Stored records
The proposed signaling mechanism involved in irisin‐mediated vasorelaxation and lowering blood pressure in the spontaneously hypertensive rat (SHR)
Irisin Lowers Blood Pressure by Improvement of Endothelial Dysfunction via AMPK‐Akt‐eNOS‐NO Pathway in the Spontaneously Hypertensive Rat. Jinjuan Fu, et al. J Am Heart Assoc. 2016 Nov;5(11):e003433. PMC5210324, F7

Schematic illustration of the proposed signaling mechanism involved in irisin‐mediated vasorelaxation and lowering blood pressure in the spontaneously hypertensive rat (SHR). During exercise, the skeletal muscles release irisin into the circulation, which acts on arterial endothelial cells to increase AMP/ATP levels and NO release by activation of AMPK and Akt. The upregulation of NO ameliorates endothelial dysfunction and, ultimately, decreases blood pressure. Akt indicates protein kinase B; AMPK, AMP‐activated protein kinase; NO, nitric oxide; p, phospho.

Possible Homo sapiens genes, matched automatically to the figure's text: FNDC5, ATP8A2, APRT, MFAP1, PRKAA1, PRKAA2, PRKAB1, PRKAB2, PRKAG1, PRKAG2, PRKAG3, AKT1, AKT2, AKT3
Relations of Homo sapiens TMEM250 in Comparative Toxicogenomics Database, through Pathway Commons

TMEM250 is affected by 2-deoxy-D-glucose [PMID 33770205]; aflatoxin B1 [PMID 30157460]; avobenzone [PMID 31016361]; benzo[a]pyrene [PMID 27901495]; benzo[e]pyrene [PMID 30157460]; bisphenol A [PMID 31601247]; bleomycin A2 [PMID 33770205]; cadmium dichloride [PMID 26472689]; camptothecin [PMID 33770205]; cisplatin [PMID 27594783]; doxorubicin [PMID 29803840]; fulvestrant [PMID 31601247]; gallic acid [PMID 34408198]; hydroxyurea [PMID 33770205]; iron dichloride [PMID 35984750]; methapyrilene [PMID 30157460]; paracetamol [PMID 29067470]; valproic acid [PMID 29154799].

_Task_
Pull out every line above that holds the word "mechanism".

_Task solution_
The proposed signaling mechanism involved in irisin‐mediated vasorelaxation and lowering blood pressure in the spontaneously hypertensive rat (SHR)
Schematic illustration of the proposed signaling mechanism involved in irisin‐mediated vasorelaxation and lowering blood pressure in the spontaneously hypertensive rat (SHR). During exercise, the skeletal muscles release irisin into the circulation, which acts on arterial endothelial cells to increase AMP/ATP levels and NO release by activation of AMPK and Akt. The upregulation of NO ameliorates endothelial dysfunction and, ultimately, decreases blood pressure. Akt indicates protein kinase B; AMPK, AMP‐activated protein kinase; NO, nitric oxide; p, phospho.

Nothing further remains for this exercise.